A sturdy effort from a small press focused on food literacy.

ZORA'S ZUCCHINI

After planting a dozen free zucchini plants, Zora finds ways to share and trade her bumper crop with others in her community.

“That’s going to be a lot of zucchini,” her father opines as Zora digs, plants, and waters. “We’ll eat it!” she assures him—and as the harvest rolls in, they do. In bread and soup; for breakfast, lunch, and dinner. By August, even perpetually rosy Zora realizes that this is too much food for her family. She swaps zucchini for tomatoes with Mrs.

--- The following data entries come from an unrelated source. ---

infantile-onset myofibrillar myopathy 12 with cardiomyopathy
Rattus norvegicus, Alliance of Genome Resources disease annotations

A myofibrillar myopathy that is characterized by tremor or clonus at birth, followed by onset of rapidly progressive generalized muscle weakness and dilated cardiomyopathy and cardiac failure and that has material basis in homozygous or compound heterozygous mutation in the MYL2 gene on chromosome 12q23.

Identifier: DOID:0051044
Synonyms: MFM12; Myofibrillar Myopathy 12
Parent terms: is a autosomal recessive disease; is a myofibrillar myopathy
Evidence codes: IEA electronic annotation

Associated genes (1):
- Myl2 (myosin light chain 2): implicated via orthology, IEA based on MYL2 (Hsa)
Signature: Lymphoma_Miyazaki09_204genes
Species: Homo sapiens
Database: GeneSigDB
Description: Table S2a. TCR signature gene set-Signature genes overexpressed in gdTCL
Tissue: Lymphoma
Study organism: Human
Platform: Agilent_HumanGenome
Source paper: PMID 18955564, TableS2a1

Genes (168):
AIG1 KLK13 PANX2 RP11-61A14.1 AC003102.1 ZCCHC13 RP11-35N6.1 LGR4 SEPTIN11 CTA-407F11.8 KLRC2 CYP4F2 CTCFL S1PR5 GDNF NKX2-8 SYCP1 PRR15 PCDH8 BAX AC112229.7 NPTN PRKAR1A SSR1 CENPB
ADRB1 MS4A5 FCRLB BTBD16 ACP3 PEX10 BMP7 SPAG17 AC079779.5 BCHE DRAXIN RP11-429H9.4 ERFE RP11-80B9.4 MARCO GPR37 ZNF784 H2BC5 TMPRSS12 APOBEC3B KIR3DL1 RNH1 U3 TNRC18 AK5
GPR153 NEUROG3 SYN1 KLHL13 CENPVL1 CTNNA2 ERICH3 PPP1R11P1 SCRT2 KRT86 FCGR3B TYMSOS LCE5A SLITRK3 SLC6A15 CDH7 APOBEC3A NCR1 RP11-790G19.2 SH3TC2 PCDHGA7 INSYN2A LINC02907 KLF16 ADAM30
FAM9A RP11-32K4.2 LDHAL6B STOM HNF1B ZIC1 PRDM16 Z83826.1 RP11-561O23.6 CREB5 FSCB TSBP1 FZD5 NUP62CL PCYT1B KIR2DL1 CRYGD LPAR3 TMT1B CD36 RP11-71E19.1 TEKTL1 NFKB1-AS1 KLRC4 FCGR3A
PTX3 SLC11A2 SLCO4C1 SYCE1L ZSCAN10 HES7 C3AR1 AVP SEZ6L SPACA5B TBKBP1 ST8SIA2 HPGD PIK3CG SOX1 ANXA9 FNDC3B C2CD4B SLC22A16 SPTLC3 HBM CRYAA ROPN1B CXCL12 APOH
CCDC83 RP11-118H17.1 RP11-320N21.1 C2orf78 EPHA6 SEC14L5 CCNJL SCARF2 GLIPR1 PAQR9 ZC3H11D RP13-511O19.1 VWA5B2 AC063977.1 RP11-547I7.2 KIR2DL4 RP11-232D9.3 ZNF575 RP1-269O5.2 LUZP4 XK BOLA1 ANKRD36BP1 C2orf80 FRAT1
KCTD9 VWC2 AC087392.3 AC135776.1 WNK2 EPB42 KLRD1 SPHKAP RP11-364B14.3 GPSM3 TAC1 HSF4 KCNQ1 RTN4R TRIM15 GLUL MLC1 HECW1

Thompson next door, then loads up the basket of her bike, giving zucchini away to neighbors. Still—there’s more. Enlisting the help of her sister and brother, Zora arranges a Saturday Garden Swap. After a slow start, neighbors come through, swapping everything from apricots to peppers. “Zora traded and traded until all her zucchini was gone.” While adult readers might scoff at the notion that Zora would be the only gardener in the neighborhood growing rampant zucchini plants, kids should warm to Zora’s predicament and resourceful problem-solving. Raff’s digitally colored watercolors have a cartoonlike, naïve quality. Hands have four fingers, and facial features are depicted as curved lines and dots. The spreads provide plenty of detail for children to notice—such as a cat’s displeasure at getting splashed by the watering can.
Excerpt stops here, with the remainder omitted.